Records shown Block Start

Set: DLX5 KO MOUSE GSE22381 CREEDSID GENE 29
Species: Mus musculus
Database: Enrichr library TF Perturbations Followed by Expression
Study: GSE22381
Set type: genes differentially expressed after knockdown, knockout, mutation or overexpression of the named gene
Resource: http://www.ncbi.nlm.nih.gov/geo/

Up-regulated or higher (179):
Afp Ncf4 Fam169b Mybpc2 Abcb6 Foxn1 Slc29a4 Eppin Cd83 Tmem139 Ngrn Dleu7 Kcnt1 Ahsp Crlf1 Adamts8 Lypd3 Acp5 Osbpl5 Mettl15 Jakmip3 Vat1l Amer3 Padi2 Kcne3
Was Tslp Sema3g Emx2 Aldh1a3 Tmem151b Lrif1 Actn3 Apba2 Stac2 Gdpd3 Hspa2 Cbln1 Gstt1 Eva1a Slc30a10 Slc4a1 St8sia6 Tmem74b Cd79b Gypa Calml4 S100a13 Megf10 Cacna1h
Irx3 Slc2a10 Sinhcaf Itgal Scn5a Add2 Antxr1 Ofd1 Lhx1 Hmgn5 Depdc7 Tifa Zbtb41 Malsu1 Bnc1 Cacng4 Pou4f1 Crnde Klk5 Slc26a4 Kel Enc1 Rccd1 Ankrd9 Myh7
Tspoap1 Adam11 Ckb Crlf2 Cnmd Dusp26 Mkrn2os Ppp1r27 Cntln Nr2f1 Dapk2 Tmem176a Vwf Mlxipl Gata1 Dlx5 MT2A Slc18b1 Espn Ctse Alas2 Tacstd2 Vegfd Tmem86a Pcdh1
Tmem176b Tal1 Clnk Vwa1 Vav3 Arhgdig Pou3f3 Dusp9 Ap3b2 Taf6l Ltf Tmem98 Tmem87a Bhlhe22 Crym Clrn1 Drd2 Sh3gl3 Bmp6 Zfhx4 Arrb1 Asns Chst1 Clasrp Pdlim4
Fgl1 Oc90 Neurod1 Slc30a2 Gjb2 Ift74 Rec8 Apc Rlbp1 Lactb Ptcra St8sia3 Mcam Tubb4a Smarcd3 Rnf182 Nefm Sorcs2 Basp1 Pltp Amph Slc27a2 Eya2 Hook1 Ppp1r14a
Pgf Cldn22 Fam107a Hemgn Gypc Frem1 Gdnf Sh2d5 Cpm Ripply3 Pcdh17 Ttc39c Tafa5 Aadat Plekha4 Dync2h1 Shisa2 Otx1 Fam219b Tnxb Brip1 Synpo Cep290 Ldhb Tmem35a
Hsd11b2 Gfi1b Krt36 Adamts15

Down-regulated or lower (289):
Abhd1, Abhd3, Acyp2, Adgra2, Afg2b, Agl, Aldh1a1, Alpk2, Anxa2, Anxa3, Apcdd1, Apobec2, Arf4, Asah1, Asb4, Atp10a, Atp6ap2, Bambi, Bcat2, Bdh1, Blnk, Bmp4, Bpgm, Cacna2d3, Ccn2,
Cda, Cdh1, Cdh11, Ceacam1, Cela1, Cers3, Chl1, Chmp2b, Cldn10, Cldn8, Clec1b, Cnn2, Cnr1, Cntn6, Cntnap4, Col11a1, Col11a2, Col14a1, Col4a5, Col5a3, Colec12, Cox7a1, Cpa6, Cpne8, Crim1,
Cryab, Cybrd1, Cyp46a1, Dcaf10, Dct, Decr1, Decr2, Dkk1, Dkk2, Dmkn, Dnase1, Dnase1l1, Dner, Dpp4, Drgx, Dsc2, Dync1i1, Eea1, Efemp1, Ehhadh, Elf1, Elovl1, Emilin2, Enpp1, Ephb4,
Fap, Fastkd1, Fhod1, Filip1l, Fkbp9, Fos, Fosb, Fosl2, Frem2, Frrs1, Fst, Fxyd3, Gan, Gap43, Gas1, Gas2l3, Gata3, Gbx2, Gcnt1, Gdf10, Ginm1, Gja4, Glis3, Gna13, Gnptab,
Gorab, Gpc2, Gpx2, Gstt2, Gtf2f2, GUCY2EP, Gulp1, Gsr, Hacd1, Hao1, Hapln1, Hipk3, Hoxd4, Htra1, Hyi, Idi2, Ifitm3, Igfbpl1, Il18, Ildr1, Irf6, Irs1, Irs2, Irs4, Itga6,
Itgbl1, Itpa, Jazf1, Kcnc2, Kctd12, Kdelr3, Kera, Kif26b, Klf6, Klhl42, Klhl8, Krt23, Lamb3, Ldhc, Ldoc1, Lgr5, Lhfpl6, Lin28a, Liph, Lmo4, Lratd1, Lrrtm1, Lsamp, Lum, Lurap1l,
Ly6g6d, Lypd6, Lypd6b, Fez1, Mamdc2, Manba, Maob, Mccc2, Mecr, Mfsd6, Mgll, Micall2, Mid1ip1, Mme, Msx1, Msx2, Muc15, Myo5c, Myot, Myzap, Nalcn, Neurog3, Nipal4, Nipsnap2, Npy,
Nr3c2, Nrp2, Nuak1, Nxpe4, Olfm2, Olig1, Mia, Ovgp1, Pag1, Paqr6, Pax8, Pcolce, Pcolce2, Pdlim2, Perp, Plac8, Pm20d1, Pmel, Pof1b, Polr3g, Pon3, Ppip5k1, Ppip5k2, Ppm1j, Prdm1,
Procr, Prr5l, Prss56, Pth1r, Pthlh, Ptn, Pus7, Pmp22, Pyy, Rab33b, Rad51c, Radil, Rasl11b, Rbbp9, Rdh11, Rgs10, Rgs2, Rnf128, Rnf135, Rnf6, Rnls, Rpa3, Rprm, Rspo3, Sgk1,
Ska3, Slc2a3, Slc30a4, Slc35f3, Slc36a4, Nat2, Slc38a4, Slc44a3, Slc7a3, Smpx, Snhg3, Snx7, Sorcs1, Sox17, Sox2, SOX2-OT, Sp8, Spag1, Spink2, Sstr1, St3gal5, Stard8, Stmnd1, Sumf2, Svep1,
Svopl, Taf1a, Tagln, Tapbpl, Tent5a, Tgfb2, Th, Thbs1, Thg1l, Tirap, Tle1, Tmem14a, Tmem185b, Tmem278, Tmppe, Tnip2, Tor4a, Lcp1, Trim13, Tsen15, Tspo, Ttr, Tubd1, Tulp2, Tvp23b,
Twist1, Txndc16, Usp18, Vegfc, Vit, Vnn1, Vwc2, Wls, Wnt5a, Zc3h13, Zcchc10, Zic1, Zic2, Zswim7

Records shown Block End

Task description: Copy every line of the records above, starting with the first, up to and including the line containing "Up-regulated or higher".

Task answer:
Set: DLX5 KO MOUSE GSE22381 CREEDSID GENE 29
Species: Mus musculus
Database: Enrichr library TF Perturbations Followed by Expression
Study: GSE22381
Set type: genes differentially expressed after knockdown, knockout, mutation or overexpression of the named gene
Resource: http://www.ncbi.nlm.nih.gov/geo/

Up-regulated or higher (179):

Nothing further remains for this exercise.